Butanoate metabolism in Caulobacter crescentus (strain NA1000 / CB15N)
Subsystem of Path2Models BMID000000141270, a genome-scale metabolic model of Caulobacter crescentus (strain NA1000 / CB15N). It holds 26 reactions and 51 genes.
The model assigns no subsystems; reactions are grouped by the KEGG pathway of their KEGG reaction. Arrows are two-way because the pipeline did not curate directions.

1. R05118 (MNXR36153_i), EC 3.1.1.75
   (R)-3-[(R)-3-hydroxybutanoyloxy]butanoate + Poly[(R)-3-hydroxybutanoate]x <-> H2O + poly(3-hydroxybutyrate)  (intracellular)
   Genes: CCNA_00250
   KEGG R05118

2. R04254 (MNXR36007_i), EC 2.3.1.-
   CoA + poly(3-hydroxybutyrate) <-> (R)-3-hydroxybutanoyl-CoA(4-)  (intracellular)
   Genes: CCNA_01444
   KEGG R04254

3. (S)-3-Hydroxybutanoyl-CoA 3-epimerase (MNXR6494_i), EC 5.1.2.3
   (R)-3-hydroxybutanoyl-CoA(4-) <-> (S)-3-hydroxybutanoyl-CoA(4-)  (intracellular)
   Genes: CCNA_00074 or MetaCyc_CCNA_00074_MONOMER
   KEGG R03276

4. (S)-3-Hydroxybutanoyl-CoA:NAD+ oxidoreductase (MNXR2899_i), EC 1.1.1.157, 1.1.1.211, 1.1.1.35
   H(+) + NADH(2-) + acetoacetyl-CoA(4-) <-> (S)-3-hydroxybutanoyl-CoA(4-) + NAD(+)  (intracellular)
   Genes: CCNA_00074 or fadJ or CCNA_00752
   KEGG R01975

5. (S)-3-Hydroxybutanoyl-CoA hydro-lyase (MNXR1863_i), EC 4.2.1.-, 4.2.1.116, 4.2.1.17, 4.2.1.55
   H2O + crotonoyl-CoA(4-) <-> (S)-3-hydroxybutanoyl-CoA(4-)  (intracellular)
   Genes: CCNA_00074 or CCNA_00358 or CCNA_01414 or CCNA_01794 or CCNA_01891
   KEGG R03026

6. (S)-3-Hydroxybutanoyl-CoA:NADP+ oxidoreductase (MNXR5688_i), EC 1.1.1.157, 1.1.1.35
   H(+) + acetoacetyl-CoA(4-) + NADPH <-> (S)-3-hydroxybutanoyl-CoA(4-) + NADP(+)  (intracellular)
   Genes: CCNA_00752 or CCNA_00074 or fadJ
   KEGG R01976

7. Succinate-semialdehyde:NADP+ oxidoreductase (MNXR4910_i), EC 1.2.1.16, 1.2.1.79
   2 H(+) + succinate(2-) + NADPH <-> 4-oxobutanoate + H2O + NADP(+)  (intracellular)
   Genes: CCNA_03242 or MetaCyc_CCNA_03242_MONOMER
   KEGG R00714

8. (R)-3-Hydroxybutanoyl-CoA:NADP+ oxidoreductase (MNXR11014_i), EC 1.1.1.36
   H(+) + acetoacetyl-CoA(4-) + NADPH <-> (R)-3-hydroxybutanoyl-CoA(4-) + NADP(+)  (intracellular)
   Genes: CCNA_00545
   KEGG R01977

9. (3R)-3-Hydroxybutanoyl-CoA hydro-lyase (MNXR154_i), EC 1.1.1.36, 4.2.1.55
   H2O + crotonoyl-CoA(4-) <-> (R)-3-hydroxybutanoyl-CoA(4-)  (intracellular)
   Genes: MetaCyc_CCNA_00741_MONOMER or MetaCyc_CCNA_02658_MONOMER or MetaCyc_CCNA_03613_MONOMER
   KEGG R03027

10. Succinate-semialdehyde:NAD+ oxidoreductase (MNXR4909_i), EC 1.2.1.16, 1.2.1.24
   2 H(+) + NADH(2-) + succinate(2-) <-> 4-oxobutanoate + H2O + NAD(+)  (intracellular)
   Genes: CCNA_03242
   KEGG R00713

11. (R)-3-Hydroxybutanoate:NAD+ oxidoreductase (MNXR943_i), EC 1.1.1.30
   (R)-3-hydroxybutanoate + NAD(+) <-> H(+) + NADH(2-) + acetoacetate  (intracellular)
   Genes: CCNA_03495 or MetaCyc_CCNA_03495_MONOMER
   KEGG R01361

12. (S)-3-hydroxy-3-methylglutaryl-CoA acetoacetate-lyase (acetyl-CoA-forming) (MNXR2984_i), EC 4.1.3.4
   acetoacetate + acetyl-CoA(4-) <-> (3S)-3-hydroxy-3-methylglutaryl-CoA(5-)  (intracellular)
   Genes: CCNA_00500 or MetaCyc_CCNA_00500_MONOMER
   KEGG R01360

13. succinyl-CoA:acetoacetate CoA-transferase (MNXR3946_i), EC 2.8.3.5
   acetoacetate + succinyl-CoA(5-) <-> acetoacetyl-CoA(4-) + succinate(2-)  (intracellular)
   Genes: CCNA_00206 or CCNA_00207 or CCNA_02488 or CCNA_02489
   KEGG R00410

14. Acetyl-CoA:acetyl-CoA C-acetyltransferase (MNXR341_i), EC 2.3.1.16, 2.3.1.9
   CoA + acetoacetyl-CoA(4-) <-> 2 acetyl-CoA(4-)  (intracellular)
   Genes: CCNA_00075 or CCNA_00266 or CCNA_00544 or CCNA_00820 or CCNA_00938 or CCNA_01499 or CCNA_02045 or CCNA_03209 or CCNA_03575
   KEGG R00238

15. Acetyl-CoA:formate C-acetyltransferase (MNXR4175_i), EC 1.97.1.4, 2.3.1.54
   CoA + pyruvate <-> acetyl-CoA(4-) + formate  (intracellular)
   Genes: CCNA_00346 or CCNA_01263 or pdhA or CCNA_01800 or CCNA_01803 or CCNA_01805
   KEGG R00212

16. pyruvate:ferredoxin 2-oxidoreductase (CoA-acetylating) (MNXR56605_i), EC 1.2.7.-, 1.2.7.1
   H(+) + CO(2) + reduced ferredoxin + acetyl-CoA(4-) <-> CoA + oxidized ferredoxin + pyruvate  (intracellular)
   Genes: CCNA_00346 or CCNA_01263 or pdhA or CCNA_01800 or CCNA_01803 or CCNA_01805
   KEGG R01196

17. pyruvate:pyruvate acetaldehydetransferase (decarboxylating) (MNXR392_i), EC 2.2.1.6, 4.1.3.18
   H(+) + 2 pyruvate <-> CO(2) + 2-acetyllactate  (intracellular)
   Genes: CCNA_00397 or CCNA_02185 or CCNA_02186 or MetaCyc_CCNA_00397_MONOMER or MetaCyc_CCNA_02185_MONOMER or MetaCyc_CCNA_02186_MONOMER
   KEGG R00006, R00226

18. 2-Acetolactate carboxy-lyase (MNXR391_i), EC 4.1.1.5
   H(+) + 2-acetyllactate <-> CO(2) + (R)-acetoin  (intracellular)
   KEGG R02947, R02948

19. Glutaconyl-1-CoA carboxy-lyase (MNXR8533_i), EC 1.3.8.6, 4.1.1.70
   H(+) + trans-glutaconyl-CoA <-> CO(2) + crotonoyl-CoA(4-)  (intracellular)
   KEGG R03028

20. Butanoyl-CoA:oxygen 2-oxidoreductase (MNXR54960_i), EC 1.3.3.6, 1.3.8.1, 1.3.8.7, 1.3.99.-, 1.3.99.2, 1.3.99.3
   H(+) + crotonoyl-CoA(4-) + FADH2 <-> H(+) + butanoyl-CoA + FAD  (intracellular)
   Genes: CCNA_02413
   KEGG R01175

21. Butanoyl-CoA:(acceptor) 2,3-oxidoreductase (MNXR410_i), EC 1.3.1.44, 1.3.8.1, 1.3.99.2
   H(+) + NADH(2-) + crotonoyl-CoA(4-) <-> butanoyl-CoA + NAD(+)  (intracellular)
   Genes: CCNA_02413
   KEGG R01171

22. butanoyl-CoA:phosphate butanoyltransferase (MNXR5821_i), EC 2.3.1.19
   CoA + butanoyl phosphate(2-) <-> butanoyl-CoA + phosphate  (intracellular)
   KEGG R01174

23. 4-aminobutyrate transaminase (pyruvate dependent) (MNXR22781_i), EC 2.6.1.-, 2.6.1.96
   4-oxobutanoate + L-alanine zwitterion <-> 4-aminobutanoate + pyruvate  (intracellular)
   Genes: MetaCyc_CCNA_03233_MONOMER
   KEGG R10178

24. 4-aminobutanoate:2-oxoglutarate aminotransferase (MNXR30569_i), EC 2.6.1.19
   4-oxobutanoate + L-glutamate <-> 4-aminobutanoate + 2-oxoglutarate  (intracellular)
   Genes: MetaCyc_CCNA_03233_MONOMER
   KEGG R01648

25. Succinate:ubiquinone oxidoreductase (MNXR35686_i), EC 1.3.5.1
   succinate(2-) + Ubiquinone <-> Ubiquinol + fumarate(2-)  (intracellular)
   Genes: CCNA_03641 or CCNA_03642 or CCNA_03643 or sdhC
   KEGG R02164

26. ATP:butanoate 1-phosphotransferase (MNXR6040_i), EC 2.7.2.7
   ATP + butyrate <-> butanoyl phosphate(2-) + ADP  (intracellular)
   KEGG R01688
673. phosphatidylserine decarboxylase (n-C18:0), EC 4.1.1.65
   2 H+ + phosphatidylserine dihexadecanoyl <=> CO2 + phosphatidylethanolamine dihexadecanoyl  (cytoplasm)
   Genes: COBRAProtein497 [BMD_4574]

674. CTP:sn-glycerol-3-phosphate cytidylyltransferase|glycerol-3-phosphate cytidylyltransferase, EC 2.7.7.41
   sn-Glycerol3-phosphate + CTP <=> Diphosphate + CDP-glycerol  (cytoplasm)
   Genes: COBRAProtein494 [BMD_4147]

675. aminopeptidase, EC 3.4.11.18
   H2O + Gly-Met <=> Glycine + L-Methionine  (cytoplasm)
   Genes: COBRAProtein219 [BMD_4947] or COBRAProtein218 [BMD_4809] or COBRAProtein215 [BMD_0156] or COBRAProtein216 [BMD_0304] or COBRAProtein217 [BMD_1590]

676. Gly-Phe aminopeptidase, EC 3.4.11.18
   H2O + Gly-Phe <=> Glycine + L-Phenylalanine  (cytoplasm)
   Genes: COBRAProtein219 [BMD_4947] or COBRAProtein218 [BMD_4809] or COBRAProtein215 [BMD_0156] or COBRAProtein216 [BMD_0304] or COBRAProtein217 [BMD_1590]

677. 5-Phospho-D-ribosylamine:glycine ligase (ADP-forming), EC 6.3.4.13
   ATP + Glycine + 5-Phosphoribosylamine <=> H+ + ADP + Orthophosphate + 5-Phosphoribosylglycinamide  (cytoplasm)
   Genes: COBRAProtein659 [BMD_0282]

678. alanine dehydrogenase (ald), EC 1.4.1.1
   NAD+ + H2O + Glycine => Ammonia + NADH + H+ + Glyoxylate  (cytoplasm)
   Genes: COBRAProtein2 [BMD_5199] or COBRAProtein1 [BMD_4773]

679. hcn_syn
   NADH + Glycine => NAD+ + CO2 + hydrogencyanide  (cytoplasm)

680. methionyl-tRNA synthetase, EC 6.1.1.10
   ATP + L-Methionine + tRNA(Met) => AMP + Diphosphate + L-Methionyl-tRNA(Met)  (cytoplasm)
   Genes: COBRAProtein209 [BMD_0055]

681. methionyl-tRNA formyltransferase, EC 2.1.2.9
   L-Methionyl-tRNA(Met) + 10-Formyltetrahydrofolate => Tetrahydrofolate + N-Formylmethionyl-tRNA  (cytoplasm)
   Genes: COBRAProtein1059 [BMD_4226]

682. lipoic acid synthetase, EC 2.8.1.8
   2 S-Adenosyl-L-methionine + octanoyl-[acyl-carrierprotein] + 2 Sulfurdonor <=> 4 H+ + 2 L-Methionine + 2 5-Deoxyadenosine + Lipoyl-[acp]  (cytoplasm)
   Genes: COBRAProtein583 [BMD_4971]

683. Branched chain amino acid:H+ symporter (valine)
   H+_e [extracellular] + L-Valine_e [extracellular] <=> H+ [cytoplasm] + L-Valine [cytoplasm]
   Genes: COBRAProtein946 [BMD_2938] and COBRAProtein947 [BMD_2939] and COBRAProtein948 [BMD_2940] and COBRAProtein949 [BMD_2941] and COBRAProtein950 [BMD_2942]

684. Deoxyadenosine transport
   H+_e [extracellular] + Deoxyadenosine_e [extracellular] <=> H+ [cytoplasm] + Deoxyadenosine [cytoplasm]
   Genes: COBRAProtein987 [BMD_3552] or COBRAProtein986 [BMD_2812] or COBRAProtein985 [BMD_0826]

685. ATP:deoxyadenosine 5'-phosphotransferase, EC 2.7.1.76
   ATP + Deoxyadenosine => H+ + ADP + dAMP  (cytoplasm)
   Genes: COBRAProtein674 [BMD_0019]
* Heme O <=> Heme A. Heme O + H2O + 2 Acceptor <=> Heme A + 2 Reduced acceptor (R07412, EC 1.17.99.9). Catalysed by heme a synthase: GYMC52_0980.
* 3-Phospho-D-glycerate <=> 3-Phospho-D-glyceroyl phosphate. ATP + 3-Phospho-D-glycerate <=> ADP + 3-Phospho-D-glyceroyl phosphate (R01512, EC 2.7.2.3). Catalysed by phosphoglycerate kinase: GYMC52_3164.
* 3-Phospho-D-glycerate <=> 3-Phosphonooxypyruvate. 3-Phospho-D-glycerate + NAD+ <=> 3-Phosphonooxypyruvate + NADH + H+ (R01513, EC 1.1.1.95). Catalysed by D-3-phosphoglycerate dehydrogenase / 2-oxoglutarate reductase: GYMC52_2230.
* L-Serine <=> Pyruvate. L-Serine <=> Pyruvate + Ammonia (R00220, EC 4.3.1.17, 4.3.1.19). Catalysed by L-serine dehydratase: GYMC52_1088, GYMC52_1089; threonine dehydratase: GYMC52_1559, GYMC52_1716.
* O-Phospho-L-serine <=> 3-Phosphonooxypyruvate. O-Phospho-L-serine + 2-Oxoglutarate <=> 3-Phosphonooxypyruvate + L-Glutamate (R04173, EC 2.6.1.52). Catalysed by phosphoserine aminotransferase: GYMC52_0577.
* L-Cystathionine <=> L-Cysteine. L-Cystathionine + H2O <=> L-Cysteine + Ammonia + 2-Oxobutanoate (R01001, EC 4.4.1.1). Catalysed by cystathionine gamma-lyase / homocysteine desulfhydrase: GYMC52_2573.
* L-Cystathionine <=> L-Homocysteine. L-Cystathionine + H2O <=> L-Homocysteine + Ammonia + Pyruvate (R01286, EC 4.4.1.13). Catalysed by cysteine-S-conjugate beta-lyase: GYMC52_0793; cysteine-S-conjugate beta-lyase: GYMC52_3035.
* L-Homocysteine <=> L-Methionine. 5-Methyltetrahydrofolate + L-Homocysteine <=> Tetrahydrofolate + L-Methionine (R00946, EC 2.1.1.13). Catalysed by 5-methyltetrahydrofolate--homocysteine methyltransferase: GYMC52_0645; methionine synthase / methylenetetrahydrofolate reductase (NADH): GYMC52_0646.
* 2-(2'-Methylthio)ethylmalic acid <=> 3-(2'-Methylthio)ethylmalic acid (R08620, EC 4.2.1.170). Catalysed by 3-isopropylmalate/(R)-2-methylmalate dehydratase large subunit: GYMC52_2692, GYMC52_3618.
* 2-Oxo-5-methylthiopentanoic acid <=> Homomethionine. 2-Oxo-5-methylthiopentanoic acid + L-Amino acid <=> Homomethionine + 2-Oxo acid (R08622, EC 2.6.1.-). Catalysed by branched-chain amino acid aminotransferase: GYMC52_2699.
* D-Glycerate <=> 2-Phospho-D-glycerate. D-Glycerate + ATP <=> 2-Phospho-D-glycerate + ADP (R08572, EC 2.7.1.165). Catalysed by glycerate 2-kinase: GYMC52_3562.
* 2-Phospho-D-glycerate <=> Phosphoenolpyruvate. 2-Phospho-D-glycerate <=> Phosphoenolpyruvate + H2O (R00658, EC 4.2.1.11). Catalysed by enolase 1/2/3: GYMC52_3161.
* 2-Phospho-D-glycerate <=> 3-Phospho-D-glycerate (R01518, EC 5.4.2.12). Catalysed by 2,3-bisphosphoglycerate-independent phosphoglycerate mutase: GYMC52_3162.
* Ammonia <=> L-Glutamine. L-Glutamine + H2O <=> L-Glutamate + Ammonia (R00256, EC 3.5.1.2, 6.3.5.5). Catalysed by glutaminase: GYMC52_2088; carbamoyl-phosphate synthase large subunit: GYMC52_0722, GYMC52_1044, GYMC52_3241; carbamoyl-phosphate synthase small subunit: GYMC52_0721, GYMC52_1043; phosphoribosylformylglycinamidine synthase subunit PurQ / glutaminase: GYMC52_0256.
TCA cycle VI (Helicobacter) in an organism or community that the file does not name
Subsystem of BT (cumbof/muODE), a genome-scale metabolic model of an organism or community that the file does not name. It holds 28 reactions and 6 genes.

- O2 + L-Malate -> H2O2 + Oxaloacetate in the cytosol. (S)-Malate:oxygen oxidoreductase (EC 1.1.5.4), no gene assigned.
- H2O + Acetyl-CoA + Oxaloacetate -> H+ + CoA + Citrate in the cytosol. acetyl-CoA:oxaloacetate C-acetyltransferase (thioester-hydrolysing) (EC 2.3.3.3, 2.3.3.16, 2.3.3.1), no gene assigned.
- Citrate <-> Isocitrate in the cytosol. citrate hydroxymutase (EC 4.2.1.3), encoded by CP092641_1_4822.
- NADP + Isocitrate -> CO2 + NADPH + 2-Oxoglutarate in the cytosol. Isocitrate:NADP+ oxidoreductase (decarboxylating) (EC 1.1.1.42), encoded by CP092641_1_4821.
- CO2 + H+ + Succinyl-CoA + 2 Reducedferredoxin <-> 2-Oxoglutarate + CoA + 2 Oxidizedferredoxin in the cytosol. 2-oxoglutarate synthase (EC 1.2.7.3), encoded by CP092641_1_699.
- NADP + Isocitrate <-> H+ + NADPH + Oxalosuccinate in the cytosol. Isocitrate:NADP+ oxidoreductase (decarboxylating) (EC 1.1.1.42), encoded by CP092641_1_4821.
- H+ + Oxalosuccinate -> CO2 + 2-Oxoglutarate in the cytosol. oxalosuccinate carboxy-lyase (2-oxoglutarate-forming) (EC 1.1.1.42), encoded by CP092641_1_4821.
- NADP + D-threo-Isocitric acid <-> H+ + NADPH + Oxalosuccinate in the cytosol. Isocitrate:NADP+ oxidoreductase (EC 1.1.1.42), encoded by CP092641_1_4821.
- NADP + D-erythro-Isocitric acid <-> H+ + NADPH + Oxalosuccinate in the cytosol. Isocitrate:NADP+ oxidoreductase (EC 1.1.1.42), encoded by CP092641_1_4821.
- Isocitrate <-> H2O + cis-Aconitate in the cytosol. isocitrate hydro-lyase (cis-aconitate-forming) (EC 4.2.1.3), encoded by CP092641_1_4822.
- Citrate <-> H2O + cis-Aconitate in the cytosol. citrate hydro-lyase (cis-aconitate-forming) (EC 4.2.1.3), encoded by CP092641_1_4822.
- D-threo-Isocitric acid <-> H2O + cis-Aconitate in the cytosol. isocitrate hydro-lyase (cis-aconitate-forming) (EC 4.2.1.3), encoded by CP092641_1_4822.
- D-erythro-Isocitric acid <-> H2O + cis-Aconitate in the cytosol. isocitrate hydro-lyase (cis-aconitate-forming) (EC 4.2.1.3), encoded by CP092641_1_4822.
- Citrate <-> D-threo-Isocitric acid in the cytosol. citrate hydroxymutase (EC 4.2.1.3), encoded by CP092641_1_4822.
- NADP + D-threo-Isocitric acid -> CO2 + NADPH + 2-Oxoglutarate in the cytosol. Isocitrate:NADP+ oxidoreductase (decarboxylating) (EC 1.1.1.42), encoded by CP092641_1_4821.
- Citrate <-> D-erythro-Isocitric acid in the cytosol. citrate hydroxymutase (EC 4.2.1.3), encoded by CP092641_1_4822.
- NADP + D-erythro-Isocitric acid -> CO2 + NADPH + 2-Oxoglutarate in the cytosol. Isocitrate:NADP+ oxidoreductase (decarboxylating) (EC 1.1.1.42), encoded by CP092641_1_4821.
- L-Malate <-> H2O + Fumarate in the cytosol. (S)-malate hydro-lyase (fumarate-forming) (EC 4.2.1.2), encoded by CP092641_1_116 or CP092641_1_612.
- Fumarate + Menaquinol 8 -> Succinate + Menaquinone 8 in the cytosol. fumarate reductase (EC 1.3.5.1), encoded by CP092641_1_1062.
- Succinate + Ubiquinone-8 -> Fumarate + Ubiquinol-8 in the cytosol. fumarate reductase complex (i.e. FRD, involved in anaerobic respiration, repressed in aerobic respiration) (EC 1.3.5.1), encoded by CP092641_1_1062.
- Fumarate + 2-Demethylmenaquinol 8 -> Succinate + 2-Demethylmenaquinone 8 in the cytosol. fumarate reductase (EC 1.3.5.1), encoded by CP092641_1_1062.
- Succinate + Ubiquinone-6 -> Fumarate + Ubiquinol-6 in the cytosol. Succinic dehydrogenase (EC 1.3.5.1), encoded by CP092641_1_1062.
- Fumarate + Menaquinol6 -> Succinate + Menaquinone6 in the cytosol. fumarate reductase (EC 1.3.5.1), encoded by CP092641_1_1062.
- Fumarate [cytosol] + mql7 [extracellular space] <-> Succinate [cytosol] + Menaquinone 7 [extracellular space]. succinate dehydrogenase (menaquinol 7:0 proton) (EC 1.3.5.1), encoded by CP092641_1_1062.
- L-Malate + Menaquinone6 -> Oxaloacetate + Menaquinol6 in the cytosol. MDH4 (EC 1.1.5.4), no gene assigned.
- Fumarate [cytosol] + methymenaquinol 7 [extracellular space] -> Succinate [cytosol] + methylmenaquinone 7 [extracellular space]. succinate dehydrogenase (methylmenaquinol 7: 0proton) (EC 1.3.5.1), encoded by CP092641_1_1062.
- L-Malate + Menaquinone 8 -> Oxaloacetate + Menaquinol 8 in the cytosol. Malate dehydrogenase (menaquinone 8 as acceptor) (EC 1.1.5.4), no gene assigned.
- L-Malate + Ubiquinone-8 -> Oxaloacetate + Ubiquinol-8 in the cytosol. FAD-dependent malate dehydrogenase (EC 1.1.5.4), no gene assigned.
Path2Models BMID000000142287: Biosynthesis of vancomycin group antibiotics
Organism: Xanthomonas citri subsp. citri Aw12879
1 reaction and 1 gene.
The model assigns no subsystems; reactions are grouped by the KEGG pathway of their KEGG reaction. Arrows are two-way because the pipeline did not curate directions.

1. dTDPglucose 4,6-hydro-lyase (MNXR5009_i), EC 4.2.1.46
   H2O + dTDP-4-dehydro-6-deoxy-alpha-D-glucose <-> dTDP-alpha-D-glucose  (intracellular)
   Genes: XCAW_04285
One subsystem of KBase model GCF_000025405.2, a genome-scale metabolic model of Pantoea ananatis LMG 20103: 3 reactions and 1 gene.
The model file names no subsystems; reactions are grouped by the subsystem or pathway that their identifiers have in BiGG, VMH, KEGG or MetaCyc.

1. salicylate,NADH:oxygen oxidoreductase (1-hydroxylating,decarboxylating), EC 1.14.13.1
   NADH + O2 + 2 H+ + 3-Methylsalicylate -> H2O + NAD + CO2 + 3-Methylcatechol  (cytosol)
   Genes: PANA_RS09990

2. salicylate,NADH:oxygen oxidoreductase (1-hydroxylating,decarboxylating), EC 1.14.13.1
   NADH + O2 + 2 H+ + m-Cresotic acid -> H2O + NAD + CO2 + 4-Methylcatechol  (cytosol)
   Genes: PANA_RS09990

3. salicylate,NADH:oxygen oxidoreductase (1-hydroxylating,decarboxylating), EC 1.14.13.1
   NADH + O2 + 2 H+ + 4-Hydroxymethylsalicylate -> H2O + NAD + CO2 + 4-Hydroxymethylcatechol  (cytosol)
   Genes: PANA_RS09990

Subsystem: Naphthalene degradation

(EXERCISE): Could you restate word for word the lines above, from the one that contains "11. (R)-3-Hydroxybutanoate:NAD+ oxidoreductase" through the one that contains "17. pyruvate:pyruvate acetaldehydetransferase", and no others?

(EXERCISE SOLUTION):
11. (R)-3-Hydroxybutanoate:NAD+ oxidoreductase (MNXR943_i), EC 1.1.1.30
   (R)-3-hydroxybutanoate + NAD(+) <-> H(+) + NADH(2-) + acetoacetate  (intracellular)
   Genes: CCNA_03495 or MetaCyc_CCNA_03495_MONOMER
   KEGG R01361

12. (S)-3-hydroxy-3-methylglutaryl-CoA acetoacetate-lyase (acetyl-CoA-forming) (MNXR2984_i), EC 4.1.3.4
   acetoacetate + acetyl-CoA(4-) <-> (3S)-3-hydroxy-3-methylglutaryl-CoA(5-)  (intracellular)
   Genes: CCNA_00500 or MetaCyc_CCNA_00500_MONOMER
   KEGG R01360

13. succinyl-CoA:acetoacetate CoA-transferase (MNXR3946_i), EC 2.8.3.5
   acetoacetate + succinyl-CoA(5-) <-> acetoacetyl-CoA(4-) + succinate(2-)  (intracellular)
   Genes: CCNA_00206 or CCNA_00207 or CCNA_02488 or CCNA_02489
   KEGG R00410

14. Acetyl-CoA:acetyl-CoA C-acetyltransferase (MNXR341_i), EC 2.3.1.16, 2.3.1.9
   CoA + acetoacetyl-CoA(4-) <-> 2 acetyl-CoA(4-)  (intracellular)
   Genes: CCNA_00075 or CCNA_00266 or CCNA_00544 or CCNA_00820 or CCNA_00938 or CCNA_01499 or CCNA_02045 or CCNA_03209 or CCNA_03575
   KEGG R00238

15. Acetyl-CoA:formate C-acetyltransferase (MNXR4175_i), EC 1.97.1.4, 2.3.1.54
   CoA + pyruvate <-> acetyl-CoA(4-) + formate  (intracellular)
   Genes: CCNA_00346 or CCNA_01263 or pdhA or CCNA_01800 or CCNA_01803 or CCNA_01805
   KEGG R00212

16. pyruvate:ferredoxin 2-oxidoreductase (CoA-acetylating) (MNXR56605_i), EC 1.2.7.-, 1.2.7.1
   H(+) + CO(2) + reduced ferredoxin + acetyl-CoA(4-) <-> CoA + oxidized ferredoxin + pyruvate  (intracellular)
   Genes: CCNA_00346 or CCNA_01263 or pdhA or CCNA_01800 or CCNA_01803 or CCNA_01805
   KEGG R01196

17. pyruvate:pyruvate acetaldehydetransferase (decarboxylating) (MNXR392_i), EC 2.2.1.6, 4.1.3.18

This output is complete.